• **Source data**

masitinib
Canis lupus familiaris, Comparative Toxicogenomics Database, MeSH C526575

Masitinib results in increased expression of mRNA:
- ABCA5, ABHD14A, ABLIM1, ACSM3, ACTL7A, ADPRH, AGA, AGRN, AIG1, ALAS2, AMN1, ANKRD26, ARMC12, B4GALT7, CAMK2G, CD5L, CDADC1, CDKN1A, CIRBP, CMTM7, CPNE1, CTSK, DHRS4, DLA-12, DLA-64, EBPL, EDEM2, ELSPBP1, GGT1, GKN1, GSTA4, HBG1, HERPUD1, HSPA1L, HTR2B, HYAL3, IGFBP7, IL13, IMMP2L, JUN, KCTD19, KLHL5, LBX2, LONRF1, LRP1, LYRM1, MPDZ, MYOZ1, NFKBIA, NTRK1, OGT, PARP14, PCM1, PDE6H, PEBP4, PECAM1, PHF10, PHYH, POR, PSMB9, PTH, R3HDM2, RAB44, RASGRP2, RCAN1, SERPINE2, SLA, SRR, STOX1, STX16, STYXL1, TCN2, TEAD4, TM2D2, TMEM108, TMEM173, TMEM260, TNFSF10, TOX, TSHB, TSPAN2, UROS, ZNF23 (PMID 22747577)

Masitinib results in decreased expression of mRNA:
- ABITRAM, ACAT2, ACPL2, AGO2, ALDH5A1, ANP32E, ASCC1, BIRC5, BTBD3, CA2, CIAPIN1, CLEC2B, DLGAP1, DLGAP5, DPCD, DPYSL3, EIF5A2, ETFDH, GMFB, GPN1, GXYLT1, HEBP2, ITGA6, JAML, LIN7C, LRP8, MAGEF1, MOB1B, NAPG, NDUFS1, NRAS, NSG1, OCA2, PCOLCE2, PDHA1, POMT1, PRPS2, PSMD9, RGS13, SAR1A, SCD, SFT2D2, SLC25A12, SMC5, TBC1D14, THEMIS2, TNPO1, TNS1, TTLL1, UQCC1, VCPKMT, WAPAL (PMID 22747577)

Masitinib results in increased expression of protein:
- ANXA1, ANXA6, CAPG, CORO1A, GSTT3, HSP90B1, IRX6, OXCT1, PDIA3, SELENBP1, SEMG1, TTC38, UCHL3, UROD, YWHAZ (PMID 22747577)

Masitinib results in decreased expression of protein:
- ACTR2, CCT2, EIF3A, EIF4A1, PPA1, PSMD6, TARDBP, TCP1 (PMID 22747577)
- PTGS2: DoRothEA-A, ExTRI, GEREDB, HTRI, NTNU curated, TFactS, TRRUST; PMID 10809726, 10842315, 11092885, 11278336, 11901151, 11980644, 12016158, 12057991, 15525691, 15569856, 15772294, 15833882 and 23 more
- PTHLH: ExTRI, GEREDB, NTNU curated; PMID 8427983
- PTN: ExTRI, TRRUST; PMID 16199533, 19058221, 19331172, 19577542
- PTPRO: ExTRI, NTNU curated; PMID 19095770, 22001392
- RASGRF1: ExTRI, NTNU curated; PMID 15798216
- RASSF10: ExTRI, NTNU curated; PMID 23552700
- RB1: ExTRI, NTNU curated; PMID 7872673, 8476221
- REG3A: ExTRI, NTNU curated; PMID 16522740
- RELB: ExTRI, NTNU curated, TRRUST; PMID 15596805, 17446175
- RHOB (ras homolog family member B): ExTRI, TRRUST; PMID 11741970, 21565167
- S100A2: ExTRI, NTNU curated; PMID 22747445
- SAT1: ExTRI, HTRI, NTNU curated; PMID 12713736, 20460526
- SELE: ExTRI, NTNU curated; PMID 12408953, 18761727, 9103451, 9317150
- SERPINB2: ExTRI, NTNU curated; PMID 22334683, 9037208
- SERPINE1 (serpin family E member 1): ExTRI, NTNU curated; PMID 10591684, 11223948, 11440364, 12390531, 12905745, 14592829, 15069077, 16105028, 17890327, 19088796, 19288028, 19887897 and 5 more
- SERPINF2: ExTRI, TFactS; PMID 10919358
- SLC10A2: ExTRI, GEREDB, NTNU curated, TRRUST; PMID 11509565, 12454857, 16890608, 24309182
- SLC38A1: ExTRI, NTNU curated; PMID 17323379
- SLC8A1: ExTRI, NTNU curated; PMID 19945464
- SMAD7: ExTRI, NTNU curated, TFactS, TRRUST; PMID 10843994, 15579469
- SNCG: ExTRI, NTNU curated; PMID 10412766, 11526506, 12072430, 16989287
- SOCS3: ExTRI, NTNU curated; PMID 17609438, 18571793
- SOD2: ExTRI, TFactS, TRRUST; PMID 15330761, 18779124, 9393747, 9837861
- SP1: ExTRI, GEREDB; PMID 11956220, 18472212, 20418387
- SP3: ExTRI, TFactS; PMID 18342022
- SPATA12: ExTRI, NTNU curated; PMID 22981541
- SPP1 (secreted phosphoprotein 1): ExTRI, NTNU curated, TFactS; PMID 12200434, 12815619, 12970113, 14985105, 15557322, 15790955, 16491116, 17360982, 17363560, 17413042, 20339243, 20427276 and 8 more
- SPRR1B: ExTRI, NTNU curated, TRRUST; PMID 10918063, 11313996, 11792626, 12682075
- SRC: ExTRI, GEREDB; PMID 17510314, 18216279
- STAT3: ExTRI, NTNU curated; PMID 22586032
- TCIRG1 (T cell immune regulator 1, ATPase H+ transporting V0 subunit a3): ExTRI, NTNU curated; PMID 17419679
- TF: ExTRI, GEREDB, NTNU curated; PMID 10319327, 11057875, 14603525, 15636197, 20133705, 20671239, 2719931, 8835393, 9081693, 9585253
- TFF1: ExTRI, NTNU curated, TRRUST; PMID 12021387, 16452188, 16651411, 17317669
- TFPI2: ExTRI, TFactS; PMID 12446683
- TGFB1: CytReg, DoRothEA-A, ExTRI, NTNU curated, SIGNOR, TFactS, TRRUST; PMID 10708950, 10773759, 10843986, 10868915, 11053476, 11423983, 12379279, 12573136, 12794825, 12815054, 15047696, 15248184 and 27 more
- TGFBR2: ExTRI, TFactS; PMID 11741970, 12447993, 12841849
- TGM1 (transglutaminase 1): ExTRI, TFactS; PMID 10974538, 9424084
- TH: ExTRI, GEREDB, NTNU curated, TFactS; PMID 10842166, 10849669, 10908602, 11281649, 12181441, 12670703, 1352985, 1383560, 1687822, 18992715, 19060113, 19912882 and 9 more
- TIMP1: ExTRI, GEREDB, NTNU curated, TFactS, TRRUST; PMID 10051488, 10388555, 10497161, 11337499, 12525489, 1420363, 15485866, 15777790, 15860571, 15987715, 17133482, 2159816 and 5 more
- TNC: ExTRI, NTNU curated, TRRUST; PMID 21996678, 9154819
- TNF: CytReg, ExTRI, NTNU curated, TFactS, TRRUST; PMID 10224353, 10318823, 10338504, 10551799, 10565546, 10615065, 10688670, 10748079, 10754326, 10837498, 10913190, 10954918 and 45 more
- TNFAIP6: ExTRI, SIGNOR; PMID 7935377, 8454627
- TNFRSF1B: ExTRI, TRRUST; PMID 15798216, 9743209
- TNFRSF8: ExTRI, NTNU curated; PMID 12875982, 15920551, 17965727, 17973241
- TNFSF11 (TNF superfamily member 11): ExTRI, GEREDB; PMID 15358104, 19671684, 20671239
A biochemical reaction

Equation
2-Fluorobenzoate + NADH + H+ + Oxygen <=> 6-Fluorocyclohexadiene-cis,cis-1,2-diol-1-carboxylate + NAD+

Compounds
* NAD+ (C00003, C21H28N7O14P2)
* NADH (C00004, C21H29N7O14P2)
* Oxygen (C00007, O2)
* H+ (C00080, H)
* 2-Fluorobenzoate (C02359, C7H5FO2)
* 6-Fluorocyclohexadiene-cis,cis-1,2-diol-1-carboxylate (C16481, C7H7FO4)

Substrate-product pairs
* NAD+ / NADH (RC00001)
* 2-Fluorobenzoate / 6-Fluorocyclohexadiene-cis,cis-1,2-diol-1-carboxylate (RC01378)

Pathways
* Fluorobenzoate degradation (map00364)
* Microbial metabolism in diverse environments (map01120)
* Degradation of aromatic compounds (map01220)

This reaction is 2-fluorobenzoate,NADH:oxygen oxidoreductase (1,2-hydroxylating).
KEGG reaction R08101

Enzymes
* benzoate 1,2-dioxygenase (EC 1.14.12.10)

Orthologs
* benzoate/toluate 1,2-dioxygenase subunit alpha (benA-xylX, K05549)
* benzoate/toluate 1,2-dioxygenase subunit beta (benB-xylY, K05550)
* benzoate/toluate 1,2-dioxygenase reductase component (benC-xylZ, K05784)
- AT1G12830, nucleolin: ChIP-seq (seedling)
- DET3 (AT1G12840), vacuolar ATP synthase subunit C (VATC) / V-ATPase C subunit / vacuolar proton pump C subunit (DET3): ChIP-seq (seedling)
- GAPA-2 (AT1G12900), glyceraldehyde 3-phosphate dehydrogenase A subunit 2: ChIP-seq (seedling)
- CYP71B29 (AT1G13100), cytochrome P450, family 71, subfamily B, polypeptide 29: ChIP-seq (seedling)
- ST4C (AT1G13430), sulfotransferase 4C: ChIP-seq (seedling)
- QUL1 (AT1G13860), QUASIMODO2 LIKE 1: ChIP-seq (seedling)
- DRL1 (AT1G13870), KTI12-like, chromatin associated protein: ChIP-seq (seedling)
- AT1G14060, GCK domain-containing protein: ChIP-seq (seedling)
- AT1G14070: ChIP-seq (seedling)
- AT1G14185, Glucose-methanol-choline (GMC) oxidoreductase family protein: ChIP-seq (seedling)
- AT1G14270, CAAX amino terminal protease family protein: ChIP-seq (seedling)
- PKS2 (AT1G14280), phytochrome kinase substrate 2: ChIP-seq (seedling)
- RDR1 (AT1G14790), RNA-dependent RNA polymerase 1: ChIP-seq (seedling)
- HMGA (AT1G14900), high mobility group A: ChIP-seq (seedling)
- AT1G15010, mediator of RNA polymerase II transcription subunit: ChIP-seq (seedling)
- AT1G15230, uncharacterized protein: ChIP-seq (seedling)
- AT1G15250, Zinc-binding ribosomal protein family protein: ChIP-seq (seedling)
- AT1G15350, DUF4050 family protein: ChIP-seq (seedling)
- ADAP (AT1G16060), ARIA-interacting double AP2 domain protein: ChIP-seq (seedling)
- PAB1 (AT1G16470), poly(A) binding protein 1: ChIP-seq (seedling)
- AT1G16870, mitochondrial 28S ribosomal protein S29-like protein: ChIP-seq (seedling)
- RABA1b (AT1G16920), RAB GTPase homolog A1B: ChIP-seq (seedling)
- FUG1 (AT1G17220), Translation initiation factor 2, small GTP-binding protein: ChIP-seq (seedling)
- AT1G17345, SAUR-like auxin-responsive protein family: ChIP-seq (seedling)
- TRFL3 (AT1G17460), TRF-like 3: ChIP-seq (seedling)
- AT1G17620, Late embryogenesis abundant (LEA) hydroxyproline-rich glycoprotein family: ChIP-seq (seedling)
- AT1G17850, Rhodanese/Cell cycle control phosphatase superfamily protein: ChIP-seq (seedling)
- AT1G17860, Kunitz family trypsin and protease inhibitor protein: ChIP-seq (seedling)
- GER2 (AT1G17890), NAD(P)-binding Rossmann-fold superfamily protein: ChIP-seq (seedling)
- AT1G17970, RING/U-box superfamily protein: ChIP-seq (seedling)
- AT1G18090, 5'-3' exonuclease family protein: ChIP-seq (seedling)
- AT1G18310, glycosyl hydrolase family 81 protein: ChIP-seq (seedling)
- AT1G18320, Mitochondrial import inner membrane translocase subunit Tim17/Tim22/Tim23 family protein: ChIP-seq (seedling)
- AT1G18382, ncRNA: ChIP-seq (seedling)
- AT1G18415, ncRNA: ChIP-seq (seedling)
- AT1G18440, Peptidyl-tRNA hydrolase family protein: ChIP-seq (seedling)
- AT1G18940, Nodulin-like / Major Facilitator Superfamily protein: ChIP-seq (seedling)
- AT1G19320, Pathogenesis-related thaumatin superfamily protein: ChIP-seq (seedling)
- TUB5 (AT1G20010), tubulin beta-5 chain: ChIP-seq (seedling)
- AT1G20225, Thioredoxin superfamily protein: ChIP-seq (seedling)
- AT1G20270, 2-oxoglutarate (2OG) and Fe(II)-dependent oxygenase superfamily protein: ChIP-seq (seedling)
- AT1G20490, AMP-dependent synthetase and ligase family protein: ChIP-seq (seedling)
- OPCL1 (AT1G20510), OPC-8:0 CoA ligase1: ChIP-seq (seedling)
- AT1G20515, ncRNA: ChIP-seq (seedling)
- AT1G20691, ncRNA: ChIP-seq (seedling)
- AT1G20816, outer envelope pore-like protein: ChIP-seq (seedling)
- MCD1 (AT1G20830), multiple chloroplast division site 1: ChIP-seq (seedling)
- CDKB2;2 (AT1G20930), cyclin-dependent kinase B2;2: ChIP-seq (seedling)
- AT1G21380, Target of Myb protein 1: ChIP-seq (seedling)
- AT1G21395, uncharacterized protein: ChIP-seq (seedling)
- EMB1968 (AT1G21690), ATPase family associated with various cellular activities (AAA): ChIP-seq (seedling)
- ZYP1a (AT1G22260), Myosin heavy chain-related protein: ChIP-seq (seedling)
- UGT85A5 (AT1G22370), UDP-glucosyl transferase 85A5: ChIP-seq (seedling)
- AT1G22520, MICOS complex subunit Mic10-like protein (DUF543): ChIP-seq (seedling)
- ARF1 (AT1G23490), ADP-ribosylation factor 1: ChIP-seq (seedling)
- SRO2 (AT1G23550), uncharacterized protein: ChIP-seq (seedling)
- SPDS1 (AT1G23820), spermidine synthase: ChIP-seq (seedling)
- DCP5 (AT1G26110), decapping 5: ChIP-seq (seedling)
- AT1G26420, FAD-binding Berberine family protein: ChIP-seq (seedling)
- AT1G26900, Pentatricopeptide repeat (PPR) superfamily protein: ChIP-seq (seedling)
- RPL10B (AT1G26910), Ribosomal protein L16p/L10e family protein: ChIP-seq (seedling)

• **Work instruction**
The records are given above. Copy each line in them that holds "binding".

• **The answer**
- AT1G15250, Zinc-binding ribosomal protein family protein: ChIP-seq (seedling)
- PAB1 (AT1G16470), poly(A) binding protein 1: ChIP-seq (seedling)
- FUG1 (AT1G17220), Translation initiation factor 2, small GTP-binding protein: ChIP-seq (seedling)
- GER2 (AT1G17890), NAD(P)-binding Rossmann-fold superfamily protein: ChIP-seq (seedling)
- AT1G26420, FAD-binding Berberine family protein: ChIP-seq (seedling)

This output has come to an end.